Take that into account, and it's not a zero-sum question at all. Instead of a downward-sloping line, the graph is probably more of a bell curve.

That is, if foreign companies see little of the profits, they won't invest enough to help Bolivia find gas, get it out of the ground, process it, and build pipelines to bring it to market. Bolivia's earnings will be low. However, if foreign companies succeed in getting too large a share of the revenue from gas, then the Bolivian people have been ripped off, and Bolivia's earnings will also be low.
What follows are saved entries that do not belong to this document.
References:
Alten, R., Gram, H., Joosten, L.A., et al. (2008), The human anti-IL-1 beta monoclonal antibody ACZ885 is effective in joint inflammation models in mice and in a proof-of-concept study in patients with rheumatoid arthritis. Arthritis Res Ther 10: R67, 10.1186/ar2438
Bhaskaran, N., Faddoul, F., Paes da Silva, A., et al. (2020), IL-1beta-MyD88-mTOR Axis Promotes Immune-Protective IL-17A(+)Foxp3(+) Cells During Mucosal Infection and Is Dysregulated With Aging. Front Immunol 11: 595936, 10.3389/fimmu.2020.595936
Chaudhary, D., Robinson, S., Romero, D.L. (2015), Recent advances in the discovery of small molecule inhibitors of interleukin-1 receptor-associated kinase 4 (IRAK4) as a therapeutic target for inflammation and oncology disorders. J Med Chem 58: 96-110, 10.1021/jm5016044
Church, L.D., McDermott, M.F. (2009), Canakinumab, a fully-human mAb against IL-1beta for the potential treatment of inflammatory disorders. Curr Opin Mol Ther 11: 81-89,
Dripps, D.J., Brandhuber, B.J., Thompson, R.C., et al. (1991), Interleukin-1 (IL-1) receptor antagonist binds to the 80-kDa IL-1 receptor but does not initiate IL-1 signal transduction. J Biol Chem 266: 10331-10336,
Fenini, G., Contassot, E., French, L.E. (2017), Potential of IL-1, IL-18 and Inflammasome Inhibition for the Treatment of Inflammatory Skin Diseases. Front Pharmacol 8: 278, 10.3389/fphar.2017.00278
Finch-Arietta, M.B., Cochran, F.R. (1991), Cytokine production in whole blood ex vivo. Agents Actions 34: 49-52, 10.1007/BF01993235
Fuchs, O. (2010), Transcription factor NF-kappaB inhibitors as single therapeutic agents or in combination with classical chemotherapeutic agents for the treatment of hematologic malignancies. Curr Mol Pharmacol 3: 98-122, 10.2174/1874467211003030098
Ho, S.C., Chang, Y.H., Chang, K.S. (2018), Structural Moieties Required for Cinnamaldehyde-Related Compounds to Inhibit Canonical IL-1beta Secretion. Molecules 23, 10.3390/molecules23123241
Huang, H., Wang, Y. (2017), The protective effect of cinnamaldehyde on lipopolysaccharide induced acute lung injury in mice. Cell Mol Biol (Noisy-le-grand) 63: 58-63, 10.14715/cmb/2017.63.8.13
Jeon, Y.J., Han, S.H., Lee, Y.W., et al. (2000), Dexamethasone inhibits IL-1 beta gene expression in LPS-stimulated RAW 264.7 cells by blocking NF-kappa B/Rel and AP-1 activation. Immunopharmacology 48: 173-183, 10.1016/s0162-3109(00)00199-5
Kapur, S., Bonk, M.E. (2009), Rilonacept (arcalyst), an interleukin-1 trap for the treatment of cryopyrin-associated periodic syndromes. P t 34: 138-141,
Klein, S.L., Flanagan, K.L. (2016), Sex differences in immune responses. Nat Rev Immunol 16: 626-638, 10.1038/nri.2016.90
Kuipers, K., Lokken, K.L., Zangari, T., et al. (2018), Age-related differences in IL-1 signaling and capsule serotype affect persistence of Streptococcus pneumoniae colonization. PLoS Pathog 14: e1007396, 10.1371/journal.ppat.1007396
Lee, K.L., Ambler, C.M., Anderson, D.R., et al. (2017), Discovery of Clinical Candidate 1-{[(2S,3S,4S)-3-Ethyl-4-fluoro-5-oxopyrrolidin-2-yl]methoxy}-7-methoxyisoquinoli ne-6-carboxamide (PF-06650833), a Potent, Selective Inhibitor of Interleukin-1 Receptor Associated Kinase 4 (IRAK4), by Fragment-Based Drug Design. J Med Chem 60: 5521-5542, 10.1021/acs.jmedchem.7b00231
Matsunaga, N., Tsuchimori, N., Matsumoto, T., et al. (2011), TAK-242 (resatorvid), a small-molecule inhibitor of Toll-like receptor (TLR) 4 signaling, binds selectively to TLR4 and interferes with interactions between TLR4 and its adaptor molecules. Mol Pharmacol 79: 34-41, 10.1124/mol.110.068064
McGuire, V.A., Ruiz-Zorrilla Diez, T., Emmerich, C.H., et al. (2016), Dimethyl fumarate blocks pro-inflammatory cytokine production via inhibition of TLR induced M1 and K63 ubiquitin chain formation. Sci Rep 6: 31159, 10.1038/srep31159
McIntyre, K.W., Stepan, G.J., Kolinsky, K.D., et al. (1991), Inhibition of interleukin 1 (IL-1) binding and bioactivity in vitro and modulation of acute inflammation in vivo by IL-1 receptor antagonist and anti-IL-1 receptor monoclonal antibody. J Exp Med 173: 931-939,
Mills, K.H. (2011), TLR-dependent T cell activation in autoimmunity. Nat Rev Immunol 11: 807-822, 10.1038/nri3095
Morand, E.F., Rickard, D., Goulding, N.J. (1993), Lack of involvement of lipocortin 1 in dexamethasone suppression of IL-1 release. Mediators Inflamm 2: 49-52, 10.1155/S0962935193000067
Mucke, H.A. (2012), Iguratimod: a new disease-modifying antirheumatic drug. Drugs Today (Barc) 48: 577-586, 10.1358/dot.2012.48.9.1855758
Peng, H., Guerau-de-Arellano, M., Mehta, V.B., et al. (2012), Dimethyl fumarate inhibits dendritic cell maturation via nuclear factor kappaB (NF-kappaB) and extracellular signal-regulated kinase 1 and 2 (ERK1/2) and mitogen stress-activated kinase 1 (MSK1) signaling. J Biol Chem 287: 28017-28026, 10.1074/jbc.M112.383380
Pilkington, S.M., Ogden, S., Eaton, L.H., et al. (2018), Lower levels of interleukin-1beta gene expression are associated with impaired Langerhans' cell migration in aged human skin. Immunology 153: 60-70, 10.1111/imm.12810
Qiu, H.B., Pan, J.Q., Zhao, Y.Q., et al. (1997), Effects of dexamethasone and ibuprofen on LPS-induced gene expression of TNF alpha, IL-1 beta, and MIP-1 alpha in rat lung. Zhongguo Yao Li Xue Bao 18: 165-168,
Quartier, P. (2011), Interleukin-1 antagonists in the treatment of autoinflammatory syndromes, including cryopyrin-associated periodic syndrome. Open Access Rheumatol 3: 9-18, 10.2147/oarrr.S6696
Ravizza, T., Lucas, S.M., Balosso, S., et al. (2006), Inactivation of caspase-1 in rodent brain: a novel anticonvulsive strategy. Epilepsia 47: 1160-1168, 10.1111/j.1528-1167.2006.00590.x
Roell, M.K., Issafras, H., Bauer, R.J., et al. (2010), Kinetic approach to pathway attenuation using XOMA 052, a regulatory therapeutic antibody that modulates interleukin-1beta activity. J Biol Chem 285: 20607-20614, 10.1074/jbc.M110.115790
Shuck, M.E., Eessalu, T.E., Tracey, D.E., et al. (1991), Cloning, heterologous expression and characterization of murine interleukin 1 receptor antagonist protein. Eur J Immunol 21: 2775-2780, 10.1002/eji.1830211119
Stack, J.H., Beaumont, K., Larsen, P.D., et al. (2005), IL-converting enzyme/caspase-1 inhibitor VX-765 blocks the hypersensitive response to an inflammatory stimulus in monocytes from familial cold autoinflammatory syndrome patients. J Immunol 175: 2630-2634, 10.4049/jimmunol.175.4.2630
Suzuki, E., Umezawa, K. (2006), Inhibition of macrophage activation and phagocytosis by a novel NF-kappaB inhibitor, dehydroxymethylepoxyquinomicin. Biomed Pharmacother 60: 578-586, 10.1016/j.biopha.2006.07.089
Vallabhapurapu, S., Karin, M. (2009), Regulation and function of NF-kappaB transcription factors in the immune system. Annu Rev Immunol 27: 693-733, 10.1146/annurev.immunol.021908.132641
van Furth, A.M., Seijmonsbergen, E.M., Langermans, J.A., et al. (1995), Effect of xanthine derivates and dexamethasone on Streptococcus pneumoniae-stimulated production of tumor necrosis factor alpha, interleukin-1 beta (IL-1 beta), and IL-10 by human leukocytes. Clin Diagn Lab Immunol 2: 689-692,
Vincent, J.A., Mohr, S. (2007), Inhibition of caspase-1/interleukin-1beta signaling prevents degeneration of retinal capillaries in diabetes and galactosemia. Diabetes 56: 224-230, 10.2337/db06-0427
Wang, A.L., Yu, A.C., Lau, L.T., et al. (2005), Minocycline inhibits LPS-induced retinal microglia activation. Neurochem Int 47: 152-158, 10.1016/j.neuint.2005.04.018
Wang, F., Han, Y., Xi, S., et al. (2020), Catechins reduce inflammation in lipopolysaccharide-stimulated dental pulp cells by inhibiting activation of the NF-kappaB pathway. Oral Dis 26: 815-821, 10.1111/odi.13290
Wang, Y., Tang, Q., Duan, P., et al. (2018), Curcumin as a therapeutic agent for blocking NF-kappaB activation in ulcerative colitis. Immunopharmacol Immunotoxicol 40: 476-482, 10.1080/08923973.2018.1469145
Weinberg, J.B., Mason, S.N., Wortham, T.S. (1992), Inhibition of tumor necrosis factor-alpha (TNF-alpha) and interleukin-1 beta (IL-1 beta) messenger RNA (mRNA) expression in HL-60 leukemia cells by pentoxifylline and dexamethasone: dissociation of acivicin-induced TNF-alpha and IL-1 beta mRNA expression from acivicin-induced monocytoid differentiation. Blood 79: 3337-3343,
Wheeler, D.S., Catravas, J.D., Odoms, K., et al. (2004), Epigallocatechin-3-gallate, a green tea-derived polyphenol, inhibits IL-1 beta-dependent proinflammatory signal transduction in cultured respiratory epithelial cells. J Nutr 134: 1039-1044, 10.1093/jn/134.5.1039
Xu, F., Wang, F., Wen, T., et al. (2017), Inhibition of NLRP3 inflammasome: a new protective mechanism of cinnamaldehyde in endotoxin poisoning of mice. Immunopharmacol Immunotoxicol 39: 296-304, 10.1080/08923973.2017.1355377
A KEGG ortholog group

[Reactions catalysed]
- Cycloastragenol-3-O-beta-D-xyloside + UDP-glucose <=> Astragaloside III + UDP (R13807)

[Pathways]
- Biosynthesis of various plant secondary metabolites (map00999)

This ortholog is cycloastragenol 2'-O-glucosyltransferase.
KEGG ortholog K29323
Symbol: UGT7
EC: 2.4.1.-

[References]
- Duan Y et al. Functional characterization of a cycloartenol synthase and four glycosyltransferases in the biosynthesis of cycloastragenol-type astragalosides  from Astragalus membranaceus. Acta Pharm Sin B 13:271-283 (2023) doi:10.1016/j.apsb.2022.05.015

For Bolivia, the trick is to avoid finding itself on either end of this bell curve. An effective hydrocarbons policy would place Bolivia right in the middle, where the nation gets a fair share of profits, but not so large a share as to discourage badly needed energy-sector investment. The goal should be a win-win arrangement in which Bolivia makes more money than it would otherwise, and foreign companies make a bit less but avoid inspiring the kind of resentments that lead to a backlash.

Most Bolivians clearly feel that the natural-gas privatizations of the mid-1990s, which allowed Bolivia to collect 18 percent of gas revenue as taxes, were too favorable to foreign firms, placing the country on the right edge of the bell curve.

Anger over this division of income fed protests that ultimately forced President Gonzalo Sánchez de Lozada to leave the country in October 2003. Evo Morales, meanwhile, was elected in part on his promise to nationalize the country's gas reserves.

The question now is, will Morales' nationalization just push Bolivia to the other end of the bell curve, to the point where disinvestment keeps the country from getting enough of its gas reserves to market?

That depends, of course, on what sort of deal Bolivia negotiates with foreign firms over the next six months. It is entirely possible that this process, if well-managed, could bring Bolivia toward the "sweet spot" in the middle of the curve, greatly increasing government revenue. However, if a hard-line negotiating stance causes the foreign investors to vacate the country, the only thing that might keep Bolivia off the left edge of the curve would be assistance from Venezuela. And it's not certain whether even that would be enough.

Morales' surprise move on Monday is a very risky one. Without a strong dose of pragmatism as the nationalization process moves forward, it could end up being a costly move as well.